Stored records
§

Organism: Mus musculus
Source: ChIP-Atlas target genes
Method: ChIP-seq peaks within 1 kb of the transcription start site, averaged over public experiments; at most 1,000 genes are listed

Genes ranked by mean peak score (1000):
Tti2, Nabp1, Alyref2, Tob1, Gtf2b, Sspn, Grcc10, Srsf7, Ints6, Poldip3, Vegfa, Ier5, Polr2a, Jpt1, Ing1, Eapp, Ddit4, Rdm1, H4c11, H2ac25, Calm1, Calr, H4f16, Tfrc, Gtf3c6,
H2ax, H3c6, Btg2, Skp1, Btg1, H3f3b, Taf13, Herpud1, Upf3b, Ier3, Baiap2, H4c3, Prdx1, Calm2, BC005537, Arrdc2, Gtf2a1, Cited2, Hnrnph1, Ddx5, Cep95, Hspa5, Cth, Nufip2, H4c14,
Cdkn1a, Actb, Fam53c, Rplp0, Gadd45b, H2bc6, H1f4, Slc1a5, Acly, Slc9a1, H1f2, Glul, Icam1, Ddx3x, Smc3, Ier2, Pkp2, Rpl3, Ifrd1, Eif4a1, Junb, Fus, Eif4g2, Tpi1, Mat2a,
Zfp36l1, Ubc, Slbp, Zfand5, Insig1, P4ha1, Ubb, Gpx1, Ulk2, Myc, Slc25a39, Sde2, Hmga1b, Hmga1, Azin1, Mt2, Sfpq, Hnrnpab, Pnp, Fth1, Mphosph9, Gtf2f1, Mtrfr, Paxip1, H2bc21,
H2ac21, H2ac20, Fasn, Slc7a5, Hexim1, Hsp90ab1, Oasl1, Snx10, Tuba1c, Txnip, H3c7, H2bc9, H2bc1, H2ac1, Npm1, 2410002F23Rik, Pabpc1, Slc38a2, H2bc4, H2ac6, Gadd45a, Kdm4c, Ucp2, Tnf, Tubb4b,
H3c13, H2bc18, Rsrp1, Asmt, Marcksl1, Dusp1, Cd81, Arl15, Raly, Srsf2, Mfsd11, Hspa8, Nucleolin, Arid5a, Znfx1, Oat, Zfp36, H2-L, H2-D1, Nxf1, B2m, Ddit3, Med21, Odad4, Zfp36l2,
H2az1, Taf4, Rab29, Rpl41, Aplp2, Casp9, Sf3b1, H4c4, Pcna, Gclc, Gls, Dnaja1, Itpr1, Cirbp, Arl6ip1, Csrnp2, Ctnnb1, Saxo6, Utp14b, Acsl3, Sub1, Tuba4a, Klf6, Tex14, Slc35e2,
Cd24a, Pttg1, Top2a, Eef1a1, Ptma, Caprin2, Ftl1, Mad2l1bp, Hsp90aa1, Traf7, Pmaip1, Ctsc, Dapk3, Sqstm1, Cxcr4, Slc25a4, Odc1, Sod1, Zswim3, Acot8, Tnrc6c, Styxl1, Mdh2, Srsf3, Cdk12,
Ndufaf3, Dynll1, Slc3a2, H2bc12, H2ac12, Vamp1, Simc1, Tbc1d13, H3c2, Slc16a1, Sephs2, Gnas, Slc5a3, Mrps6, Pkm, Ksr1, Wsb1, Slc2a1, Tob2, Aldh3a2, H3c3, Snx5, Mgme1, H2-Q4, Nfkbia,
Tle4, AW146154, Cep295, Actg1, P4hb, Peli1, Gm13290, Gm13289, Gm13288, Gm13285, H4c8, Taf1d, Rps20, Nsrp1, Bkgd, Kmt5b, Dynll2, Srsf5, Nasp, Rnf34, Slc1a4, Rnd1, Sat1, H4c18, Retsat,
Hnrnpa2b1, Elmod3, Cbx3, Ccnyl1, Slc20a1, Mtf2, H2bc14, Amd2, Amd1, Tra2b, H1f3, Ccnt1, Mcl1, Tuba1a, Tkt, Nherf1, Nop14, Grk4, Kctd12, Ttc41, Hsp90b1, H1f5, Spg11, Fdxr, Kpna2,
Exo5, Cabyr, Zfp809, Cd164, Mfsd2a, Chka, Dnajb4, Bsg, Rad50, H3c8, Tcta, Rhoa, Proser3, Hspb6, Atf4, Usp36, Slc39a4, Kat6a, H3c15, H3c14, Chac1, Gm13286, H4c6, Inpp5k, Swap70,
Rnaset2b, Rnaset2a, Dbi, 3110009E18Rik, Pold2, Uros, Bccip, Tuba1b, Slc25a15, Rps2, Rpl10a, Ehmt1, Hk2, H2bc24, H2bc23, H2ac24, H2ac23, Rhob, Ube2s, Sumf2, Gabpb2, Ppp1r2, 2010315B03Rik, Lsm14a, Zc3h10,
Fubp1, H3f3a, Topbp1, H4c17, H2bc15, H2ac15, Cdc25a, Med14, Gstp1, Ccnd2, Atad2, Srp68, Pitrm1, Fam43a, Scrib, Trappc1, Ensa, Cntrob, Rhbdf2, Polr3e, Dusp2, Pdlim7, H2bc22, H2ac22, G3bp1,
H4c12, Txn1, Smg5, Taf4b, Fbxo48, Dnajb1, Akap1, Net1, Tmem120b, Ywhag, Gapdh, Kcnk5, H1f0, Rps9, Ermp1, Ldha, H2bc13, H2ac13, Tor1b, Fbxw11, H2ac19, H2ac18, Alg1, Hivep1, H2ac4,
Klhl26, Napepld, H3c10, Rbm14, Gm21992, Hdlbp, Hmgb1, H1f1, Gspt1, Atp2a2, Atp1a1, Idi1, Dnajb9, Hadhb, Hadha, Rack1, Hars2, Hars1, Rnf187, Dmxl1, Ppm1g, Mknk2, Mapk1, Tiparp, Impdh2,
H2bc3, Acer3, Jun, Ern1, Map2k2, Rrn3, Atp1b2, Maea, Gm13283, Mpg, Birc5, Atg4d, Rps12, Chchd2, Relt, Tubd1, Rps6kb1, Slc66a1, Lmna, Akr7a5, Txnl1, Haus4, Epc1, Appbp2, Txndc12,
Padi3, Cry2, Btf3l4, Irf4, Dhx9, Dbnl, H4c2, Plag1, Plek, Slc25a3, Nfkbid, Rbm38, Clec2d, Pkd1, Mt1, Mrnip, Ccng1, Nfkbiz, Flvcr1, Eif3j2, Eif3j1, Sertad1, Rtn4, Drg1, Tnrc6b,
Zbtb37, Trim25, Dgat1, Ccdc107, Arl4d, Sptan1, Vps4b, Nop58, Qtgal, Lrrc28, Rpl23, Ints3, H4c9, Wdr76, Polg2, Mfap1a, Cep78, Aldoa, Taok1, Rab11fip3, Cpeb2, Uspl1, Aff1, Tubgcp5, Drg2,
Tfcp2, Ppp1r15a, Plekha4, Fbxo46, Rnf10, Pacc1, Rcn2, Ccnb1, Denr, Sf3b2, Msto1, Aatf, Mettl16, H4c1, H3c1, Rsrc2, Kntc1, Ints6l, Ss18, Polr3d, Vps25, Selenot, H2bc11, H2ac11, Rnf4,
Stard3, Primpol, Casp3, Taf5, Ero1a, Asph, Clic4, Mtmr2, Rp9, Ppp1r8, Ulk1, Ubl7, Setd5, Tsc22d2, Farsa, Rnf19b, Hmox1, B230219D22Rik, Chmp2a, Dus1l, Cep85, Sin3b, Id3, Selenof, Hs2st1,
Gadd45g, Samsn1, Atp1b3, 9530068E07Rik, Mbtps1, 1810009A15Rik, Tmed9, Scd2, Nars1, Nsun4, Tex30, Actr10, Slc16a3, Rps8, Dgat2, Tmem106c, Srgap2, Nfe2l1, Fam72a, Rpl36al, Mgat2, Uba6, Son, Rab33b, Gart,
Klf7, Nt5c3b, Klhl10, Rbbp7, Prpf3, Calu, Raver1, Cited4, Tbc1d20, Nudt1, Cdk1, Cbx4, Fam107b, H3c4, Ppp1r10, Mrps18b, Dock2, Tmem183a, Degs1, Cutc, Cox15, Tarbp2, Map3k12, Bbx, Emc4,
Fdft1, Arf4, Pcf11, Slc16a10, Gm13275, Slc16a13, Pitpnb, Ccdc15, Rtf1, Rint1, Espl1, Top1, Anln, Matcap2, Zbtb9, Upf3a, Trim28, Socs1, Guk1, Aasdh, Pabpc4, Luc7l, Cdk10, Dctn3, Erdr1x,
Ccnf, Tmsb4x, Snupn, Ca1, Tsacc, Tbc1d7, Slc25a30, Map2k1, Cct3, Adpgk, Klhl21, Hnrnpa1, Cbx5, Pik3r1, Nrarp, Ndel1, Steep1, Tmed4, Selenos, Pim3, Egr1, Tmem209, Ssmem1, Pik3r3, Hspa4,
Rgcc, Zbtb49, Sirt1, Lyar, Por, Oaz1, Mrps21, Fam53a, Alas1, Swi5, Ncapg, Golga2, Esyt2, Mak16, Katna1, Haspin, Dapp1, Alkbh6, Mrps23, Kin, Atp5mc1, Atp5f1c, Snrnp25, Smurf2, Eef2,
Lbh, Aldh4a1, Selenoi, Tdp2, Rrp36, Acot13, Rnf146, Mrpl45, Srebf1, Utp6, Ppia, B4galt3, Fbxo47, Taco1, Ptpn11, Cox5a, Gsto1, Phaf1, 2610318N02Rik, Mrpl4, Hsf1, Hax1, Elp6, Bop1, Btbd10,
Sac3d1, Orc5, Dync1h1, Dgcr8, Abcf2, Acadm, Psmg1, Topors, Vma12, Tzmp1, Poldip2, Rtn3, Ssb, Marchf3, H2bc8, H2ac8, Pigl, Ncor1, Eif4e, Cap1, Ptpa, Eif2b5, Crat, Rpap1, Mettl8,
Man1a, Dcaf17, Ptgr2, Zfp706, Rpl8, Mpc2, Dcaf6, Cd69, Ptpn12, Psmd3, Smg9, Rnft1, Tsg101, Thoc5, Mtmr4, Mrpl1, Ppp1ccb, Ppp1cc, Cd74, Rnf19a, Mtif2, Mideas, Mrpl12, Med1, BC029722,
Pdia3, D2hgdh, Clk4, Catsper2, Casc3, BC049762, Acap2, Tra2a, Stxbp4, Rac2, Hes6, Cox11, Trappc2, Stk17b, Ssbp1, Ofd1, Hsd17b7, Ndufa12, Eftud2, Cdk5rap1, Dnaaf19, Cdk13, Tmem175, Polm, Gpx4,
Gak, Pgrmc1, Eci1, Sgk1, Usp33, Pgrmc2, Lgals1, Eif1, Bin2, Zfp830, H3c11, Cct6b, Flcn, Yif1b, Surf4, Stkld1, Rpl36a, Ubxn6, Hdgfl2, Slc26a2, Psmb4, Tmem39a, Tatdn1, Ndufb9, Fpgs,
Emc7, Clta, Ndrg1, Id1, Morc3, Mocs3, Dpm1, 1110004F10Rik, Rapgef6, Ankfy1, Tubg1, Retreg3, Nprl3, Senp5, Rrm2, Rab11fip1, Tmpo, Hsph1, Gorasp2, Ercc6l2, Zfp825, Trir, Rpl7, Rcl1, Pdlim5,
Gch1, Usp42, Zfp963, Sgf29, Haus1, Atp5f1a, Sesn2, Glce, Dexi, Ddb1, Ccdc88a, Bzw2, Ankmy2, Cnot8, Tmem97, Ptbp1, Pdss2, Pdcd7, Paip2b, Mthfsd, Stx12, Gnai3, Eif5a, Ell2, Sack1d,
Taf15, Sec61g, Sra1, Cdc5l, Phf14, Coxfa4, Zfp426, Rad51c, Cad, Prps1, Ppat, Pmel, Paics, Map2k4, Cdk2, Ccnq, Arf3, Tex22, Tyw2, Ykt6, Ppa1, Gemin6, Sp1, Jak1, Tmsb10,
Rpl5, Otulin, Mis18a, Clp1, Rps27rt, Rab13, Prkcsh, Odad3, Cat, Ppm1d, Aqr, Sf3b4, Zcwpw1, Narf, Mob1a, Mepce, Rpl10, Psmb6, Htt, Bcl2l11, Acad12, Tigd5, Mrpl28, Hdhd3, Eef1d,
Cdan1, Atp6v1e1, Zc3hav1, Tnfsf9, Tmbim6, Cct5, Atpsckmt, Plk3, Lmo4, Alad, Rraga, Pik3ca, Ncaph, Clk1, Alg14, Dtx3l, BC003965, Psmd7, E2f3, Tubb2a, Srsf4, Plekho2, Rps26, Neurl4, Nars2,
Anp32e, 2810408A11Rik, Higd1a, Taf6, Rpl6, Dusp19, Cnpy4, Wipi2, Rpl27, Acat2, Zbtb44, Pex12, Ints12, H2ac10, Gstcd, Coq9, Ciapin1, Sfxn2, Dnmt1, Arl3, Sowahc, Septin10, Ddx56, Tnfaip1, Stk36,
Rnf25, Pofut2, Nop2, Nat10, Mdm2, Ift20, Hibadh, Dynlt2a2, Dynlt2a3, Dennd4b, Itpkc, Paf1, Med29, Manf, Urgcp, Pafah1b1, Ilf2, Zfp397, Pdp2, Snrnp70, Rps7, Pms1, Ormdl1, Npc2, Isca2,
Cbx8, Ankrd13c, Thop1, Nanp, Ddhd2, Wdr1, Ube2a, Rab3gap1, Tomm34, Ipo7, Gpatch8, Zmat5, Uqcr10, Ndufc2, Mfap1b, Zswim7, Ttc19, Sphk2, Rpl18, LOC114841036, Fkbp2, Wnk1, Mrm1, Hycc1, Rps15,
Ezr, Rhot1, Brca2, Cdc45, Ahcy, Pelp1, Ywhaq, Rps3, Rpl13, Oxsm, Ngly1, Cct8, Aldh18a1, Gm27021, Emc8, Cox4i1, Cenpa, Zcchc10, Smarca4, Med13, Ddx11, Ywhae, Srgn, Selenbp1, Metap1

Factor: Zmiz1 (zinc finger, MIZ-type containing 1)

§

→ PROBLEM TO SOLVE
Report each line of the data that includes the string "ChIP".

→ THE COMPLETED TASK
Source: ChIP-Atlas target genes
Method: ChIP-seq peaks within 1 kb of the transcription start site, averaged over public experiments; at most 1,000 genes are listed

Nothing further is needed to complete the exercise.